(Beginning of MATERIAL PROVIDED)

Nicotinate and nicotinamide metabolism in Hoylesella timonensis
Subsystem of 386414.5 (emmamglass/ProbioticsAndWomensHealth), a genome-scale metabolic model of Hoylesella timonensis. It holds 14 reactions and 18 genes.
The model file names no subsystems; reactions are grouped by the subsystem or pathway that their identifiers have in BiGG, VMH, KEGG or MetaCyc.

1. Rxnbwi-19.X (rxn38696_c), EC 2.7.1.23
   ATP + NAD <=> NADP + ADP + H+  (cytosol)
   Genes: pdt:Prede_1132

2. NAD diphosphatase (rxn38181_c), EC 3.6.1.22, 3.6.1.9
   H2O + NAD => AMP + 2 H+ + Nicotinamide ribonucleotide  (cytosol)
   Genes: pbt:ING2E5B_0323 or poc:NCTC13071_01717

3. Atp:Nicotinamide-Nucleotide Adenylyltransferase, Nucleus (rxn35311_c), EC 2.7.7.1, 2.7.7.18
   Nicotinamide ribonucleotide + ATP <=> NAD + PPi  (cytosol)
   Genes: gdj:Gdia_1083 or peo:AS203_10595

4. Nicotinamide-D-ribonucleotide amidohydrolase (rxn01669_c), EC 3.5.1.42
   H2O + Nicotinamide ribonucleotide <=> NH3 + Nicotinate ribonucleotide  (cytosol)
   Genes: pdt:Prede_0765

5. Atp:Nicotinamide-Nucleotide Adenylyltransferase, Nucleus (rxn35310_c), EC 2.7.7.1, 2.7.7.18
   Nicotinate ribonucleotide + ATP => Deamido-NAD + PPi  (cytosol)
   Genes: gdj:Gdia_1083 or peo:AS203_10595

6. Nad(+) Synthase (Glutamine-Hydrolysing) (rxn33083_c), EC 6.3.5.1
   H2O + ATP + L-Glutamine + Deamido-NAD => NAD + PPi + AMP + L-Glutamate + 2 H+  (cytosol)
   Genes: peo:AS203_07900

7. Deamino-NAD+ nucleotidohydrolase (rxn02154_c), EC 3.6.1.22, 3.6.1.9
   H2O + Deamido-NAD <=> AMP + 2 H+ + Nicotinate ribonucleotide  (cytosol)
   Genes: pbt:ING2E5B_0323 or poc:NCTC13071_01717

8. Nicotinate Phosphoribosyltransferase (rxn31946_c), EC 2.4.2.11
   PPi + Nicotinate ribonucleotide <=> PRPP + Niacin  (cytosol)
   Genes: peo:AS203_12070

9. Nicotinate D-ribonucleoside:orthophosphate ribosyltransferase (rxn01647_c), EC 2.4.2.1
   Nicotinate D-ribonucleoside + Phosphate <=> H+ + Niacin + Ribose 1-phosphate  (cytosol)
   Genes: peo:AS203_02085

10. N-Ribosylnicotinamide:orthophosphate ribosyltransferase (rxn01646_c), EC 2.4.2.1
   N-Ribosylnicotinamide + Phosphate <=> Nicotinamide + H+ + Ribose 1-phosphate  (cytosol)
   Genes: peo:AS203_02085

11. Nicotinate D-ribonucleotide phosphohydrolase (rxn02400_c), EC 3.1.3.5
   H2O + Nicotinate ribonucleotide => Phosphate + Nicotinate D-ribonucleoside  (cytosol)
   Genes: pdt:Prede_0894 or dun:FDZ78_08885 or peo:AS203_09005 or mfn:Ga0123462_0850 or sald:FVA74_01980 or gpa:GPA_27650

12. Nicotinamide ribonucleotide phosphohydrolase (rxn30860_c), EC 3.1.3.5
   H2O + Nicotinamide ribonucleotide <=> Phosphate + N-Ribosylnicotinamide  (cytosol)
   Genes: pdt:Prede_0894 or dun:FDZ78_08885 or peo:AS203_09005 or mfn:Ga0123462_0850 or sald:FVA74_01980 or gpa:GPA_27650

13. L-Aspartate Oxidase (rxn20003_c), EC 1.4.3.16
   O2 + L-Aspartate => H2O2 + Iminoaspartate  (cytosol)
   Genes: pje:CRM71_09565

14. Quinolinate Synthase (rxn20661_c), EC 2.5.1.72
   Glycerone-phosphate + Iminoaspartate => Quinolinate + 2 H2O + Phosphate + H+  (cytosol)
   Genes: saga:M5M_19155 or pdn:HMPREF9137_0205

(End of MATERIAL PROVIDED)

Take exactly the lines from the one containing "ATP + NAD <=>" through the one containing "6. Nad(+) Synthase" in the data above, and output them with nothing added.

OUTPUT OF THE EXERCISE ::
   ATP + NAD <=> NADP + ADP + H+  (cytosol)
   Genes: pdt:Prede_1132

2. NAD diphosphatase (rxn38181_c), EC 3.6.1.22, 3.6.1.9
   H2O + NAD => AMP + 2 H+ + Nicotinamide ribonucleotide  (cytosol)
   Genes: pbt:ING2E5B_0323 or poc:NCTC13071_01717

3. Atp:Nicotinamide-Nucleotide Adenylyltransferase, Nucleus (rxn35311_c), EC 2.7.7.1, 2.7.7.18
   Nicotinamide ribonucleotide + ATP <=> NAD + PPi  (cytosol)
   Genes: gdj:Gdia_1083 or peo:AS203_10595

4. Nicotinamide-D-ribonucleotide amidohydrolase (rxn01669_c), EC 3.5.1.42
   H2O + Nicotinamide ribonucleotide <=> NH3 + Nicotinate ribonucleotide  (cytosol)
   Genes: pdt:Prede_0765

5. Atp:Nicotinamide-Nucleotide Adenylyltransferase, Nucleus (rxn35310_c), EC 2.7.7.1, 2.7.7.18
   Nicotinate ribonucleotide + ATP => Deamido-NAD + PPi  (cytosol)
   Genes: gdj:Gdia_1083 or peo:AS203_10595

6. Nad(+) Synthase (Glutamine-Hydrolysing) (rxn33083_c), EC 6.3.5.1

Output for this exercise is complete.